It’s been on the cards for months now, and every time the wind picks up it brings to mind the mess that some of the old plantations are in along the west shore of the loch. Some of the plantations will require considerably more than a couple of chainsaws and some man power to get them sorted, but for the patch of woodland at Mary’s Knowe near the ponds, we identified an area that we could really make a difference on in terms of appearance.
With so much wind damage, our first priority is always public safety, so trees that presented a real danger were felled and logged. Much of the windblown damage was also logged, and the scrub that was cut from it was burned.
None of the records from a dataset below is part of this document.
- 2-Oxoglutarate <=> Succinyl-CoA. 2-Oxoglutarate + CoA + NAD+ <=> Succinyl-CoA + CO2 + NADH + H+ (R08549, EC 1.2.1.105). Catalysed by 2-oxoglutarate dehydrogenase E1 component: BJG93_06805; dihydrolipoyl dehydrogenase: lpdA; 2-oxoglutarate dehydrogenase E2 component (dihydrolipoamide succinyltransferase): odhB (BJG93_06800).
- L-Glutamate <=> 2-Oxoglutarate. 2 L-Glutamate + NADP+ <=> L-Glutamine + 2-Oxoglutarate + NADPH + H+ (R00114, EC 1.4.1.13). Catalysed by glutamate synthase (NADPH) large chain: BJG93_14270; glutamate synthase (NADPH) small chain: BJG93_14275.
- L-Glutamate <=> L-Glutamyl 5-phosphate. ATP + L-Glutamate <=> ADP + L-Glutamyl 5-phosphate (R00239, EC 2.7.2.11). Catalysed by glutamate 5-kinase: proB (BJG93_15125).
- L-Glutamate <=> N-Acetyl-L-glutamate. Acetyl-CoA + L-Glutamate <=> CoA + N-Acetyl-L-glutamate (R00259, EC 2.3.1.1). Catalysed by glutamate N-acetyltransferase / amino-acid N-acetyltransferase: argJ (BJG93_15050); amino-acid N-acetyltransferase: argA (BJG93_02770).
- N-Acetyl-L-glutamate <=> N-Acetyl-L-glutamate 5-phosphate. ATP + N-Acetyl-L-glutamate <=> ADP + N-Acetyl-L-glutamate 5-phosphate (R02649, EC 2.7.2.8). Catalysed by acetylglutamate kinase: argB (BJG93_12260).
- Uroporphyrinogen I <=> Coproporphyrinogen I. Uroporphyrinogen I <=> Coproporphyrinogen I + 4 CO2 (R04972, EC 4.1.1.37). Catalysed by uroporphyrinogen decarboxylase: hemE.
- Protoporphyrin <=> Magnesium protoporphyrin. ATP + Protoporphyrin + Magnesium cation + H2O <=> ADP + Orthophosphate + Magnesium protoporphyrin + 2 H+ (R03877, EC 6.6.1.1). Catalysed by magnesium chelatase subunit I: BJG93_27165.
- Heme <=> Heme O. Heme + H2O + trans,trans-Farnesyl diphosphate <=> Heme O + Diphosphate (R07411, EC 2.5.1.141). Catalysed by heme o synthase: cyoE (BJG93_11210).
- Heme O <=> Heme A. Heme O + H2O + 2 Acceptor <=> Heme A + 2 Reduced acceptor (R07412, EC 1.17.99.9). Catalysed by heme a synthase: BJG93_11215.
- Heme <=> Biliverdin-IX-delta. Heme + 3 Reduced acceptor + 3 Oxygen <=> Biliverdin-IX-delta + CO + Fe2+ + 3 Acceptor + 3 H2O (R11816, EC 1.14.99.58). Catalysed by heme oxygenase (biliverdin-IX-beta and delta-forming): BJG93_12015.
- 3-Phospho-D-glycerate <=> 3-Phospho-D-glyceroyl phosphate. ATP + 3-Phospho-D-glycerate <=> ADP + 3-Phospho-D-glyceroyl phosphate (R01512, EC 2.7.2.3). Catalysed by phosphoglycerate kinase: BJG93_15935.
- 3-Phospho-D-glycerate <=> 3-Phosphonooxypyruvate. 3-Phospho-D-glycerate + NAD+ <=> 3-Phosphonooxypyruvate + NADH + H+ (R01513, EC 1.1.1.95). Catalysed by D-3-phosphoglycerate dehydrogenase / 2-oxoglutarate reductase: BJG93_12440.
- L-Serine <=> Pyruvate. L-Serine <=> Pyruvate + Ammonia (R00220, EC 4.3.1.17, 4.3.1.19). Catalysed by L-serine dehydratase: BJG93_13060, BJG93_26875; threonine dehydratase: BJG93_05650, ilvA (BJG93_10825), eutB (BJG93_22445).
- L-Serine <=> O-Phospho-L-serine. O-Phospho-L-serine + H2O <=> L-Serine + Orthophosphate (R00582, EC 3.1.3.3). Catalysed by phosphoserine phosphatase: serB (BJG93_05720).
- O-Phospho-L-serine <=> 3-Phosphonooxypyruvate. O-Phospho-L-serine + 2-Oxoglutarate <=> 3-Phosphonooxypyruvate + L-Glutamate (R04173, EC 2.6.1.52). Catalysed by phosphoserine aminotransferase: serC (BJG93_01155), serC (BJG93_24160).
- L-Serine <=> L-Cysteine. L-Serine + Hydrogen sulfide <=> L-Cysteine + H2O (R00891, EC 4.2.1.22). Catalysed by cystathionine beta-synthase: BJG93_16650.
- L-Serine <=> L-Cystathionine. L-Serine + L-Homocysteine <=> L-Cystathionine + H2O (R01290, EC 4.2.1.22). Catalysed by cystathionine beta-synthase: BJG93_16650.
- L-Cystathionine <=> L-Homocysteine. L-Cystathionine + H2O <=> L-Homocysteine + Ammonia + Pyruvate (R01286, EC 4.4.1.13). Catalysed by cysteine-S-conjugate beta-lyase: BJG93_05725, BJG93_16610.
- L-Homocysteine <=> L-Methionine. 5-Methyltetrahydrofolate + L-Homocysteine <=> Tetrahydrofolate + L-Methionine (R00946, EC 2.1.1.13). Catalysed by 5-methyltetrahydrofolate--homocysteine methyltransferase: BJG93_11530, metH (BJG93_11535).
- 2-(2'-Methylthio)ethylmalic acid <=> 3-(2'-Methylthio)ethylmalic acid (R08620, EC 4.2.1.170). Catalysed by 3-isopropylmalate/(R)-2-methylmalate dehydratase large subunit: leuC, BJG93_24555.
- 2-Oxo-5-methylthiopentanoic acid <=> Homomethionine. 2-Oxo-5-methylthiopentanoic acid + L-Amino acid <=> Homomethionine + 2-Oxo acid (R08622, EC 2.6.1.-). Catalysed by branched-chain amino acid aminotransferase: BJG93_15920.
- L-Homocysteine <=> L-Methionine. 5-Methyltetrahydropteroyltri-L-glutamate + L-Homocysteine <=> Tetrahydropteroyltri-L-glutamate + L-Methionine (R04405, EC 2.1.1.14). Catalysed by 5-methyltetrahydropteroyltriglutamate--homocysteine methyltransferase: metE (BJG93_30865).
- D-Glycerate <=> 2-Phospho-D-glycerate. D-Glycerate + ATP <=> 2-Phospho-D-glycerate + ADP (R08572, EC 2.7.1.165). Catalysed by glycerate 2-kinase: BJG93_05580.
- 2-Phospho-D-glycerate <=> Phosphoenolpyruvate. 2-Phospho-D-glycerate <=> Phosphoenolpyruvate + H2O (R00658, EC 4.2.1.11). Catalysed by enolase 1/2/3: eno (BJG93_03035).
- 2-Phospho-D-glycerate <=> 3-Phospho-D-glycerate (R01518, EC 5.4.2.11). Catalysed by 2,3-bisphosphoglycerate-dependent phosphoglycerate mutase: gpmA (BJG93_11305); 2,3-bisphosphoglycerate-dependent phosphoglycerate mutase: BJG93_15570.
- Ammonia <=> L-Glutamine. L-Glutamine + H2O <=> L-Glutamate + Ammonia (R00256, EC 3.5.1.38, 6.3.5.5). Catalysed by carbamoyl-phosphate synthase large subunit: carB; carbamoyl-phosphate synthase small subunit: carA; glutamin-(asparagin-)ase: BJG93_31510.
- L-Proline <=> (S)-1-Pyrroline-5-carboxylate. L-Proline + NAD+ <=> (S)-1-Pyrroline-5-carboxylate + NADH + H+ (R01248, EC 1.5.1.2). Catalysed by pyrroline-5-carboxylate reductase: BJG93_10475.
- L-Proline <=> (S)-1-Pyrroline-5-carboxylate. L-Proline + NADP+ <=> (S)-1-Pyrroline-5-carboxylate + NADPH + H+ (R01251, EC 1.5.1.2). Catalysed by pyrroline-5-carboxylate reductase: BJG93_10475.
- L-Proline <=> (S)-1-Pyrroline-5-carboxylate. L-Proline + Quinone <=> (S)-1-Pyrroline-5-carboxylate + Hydroquinone (R01253, EC 1.5.5.2). Catalysed by RHH-type transcriptional regulator, proline utilization regulon repressor / proline dehydrogenase / delta 1-pyrroline-5-carboxylate dehydrogenase: putA (BJG93_13045).
- ATP + Glycerol <=> ADP + sn-Glycerol 3-phosphate (R00847, EC 2.7.1.30). Catalysed by glycerol kinase: glpK (BJG93_15675).
- ATP + Glycerone <=> ADP + Glycerone phosphate (R01011, EC 2.7.1.29). Catalysed by triose/dihydroxyacetone kinase / FAD-AMP lyase (cyclizing): dhaK (BJG93_20355).
- Links 1-Acylglycerol and Glycerol. 1-Acylglycerol + H2O <=> Glycerol + Fatty acid (R01351, EC 3.1.1.23). Catalysed by acylglycerol lipase: BJG93_01245.
- Links D-Glyceraldehyde and D-Glycerate. D-Glyceraldehyde + NAD+ + H2O <=> D-Glycerate + NADH + H+ (R01752, EC 1.2.1.3). Catalysed by aldehyde dehydrogenase (NAD+): BJG93_08780, BJG93_18705, BJG93_28860, BJG93_33745.
- Phosphatidate <=> CDP-diacylglycerol. CDP-diacylglycerol + H2O <=> CMP + Phosphatidate (R01797, EC 3.6.1.26). Catalysed by CDP-diacylglycerol pyrophosphatase: BJG93_25550.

This time of year is the ideal time to be focusing on tree work of this sort, and we’re lucky that this year our group of regular volunteers has grown to between 5 and 8 people. In recent weeks we have also welcomed Katja, Steve, David F., Leo and Rod to accompany Alan, David A. and Louise. They’ve all put a shift in at Mary’s Knowe over the last couple of weeks, and it’s really satisfying work to leave a site looking so much better than when work started there.
With Jeremy, Neil and I all spending some time out there with them, we’re now happy that it’s been a job well done, and provided mother nature doesn’t decide to do any more felling of her own, then tree work should be done in this area for at least another year.
Next on the agenda for our group of volunteers will be more tree work, first at some of the Old Railway ponds by the new section of Heritage Trail, then hopefully back to a patch of encroaching willow further north at Mary’s Knowe. It is as always, a race against time. Once spring sets in and the birds begin to nest, it’ll be chainsaws scrubbed up and locked down for another season.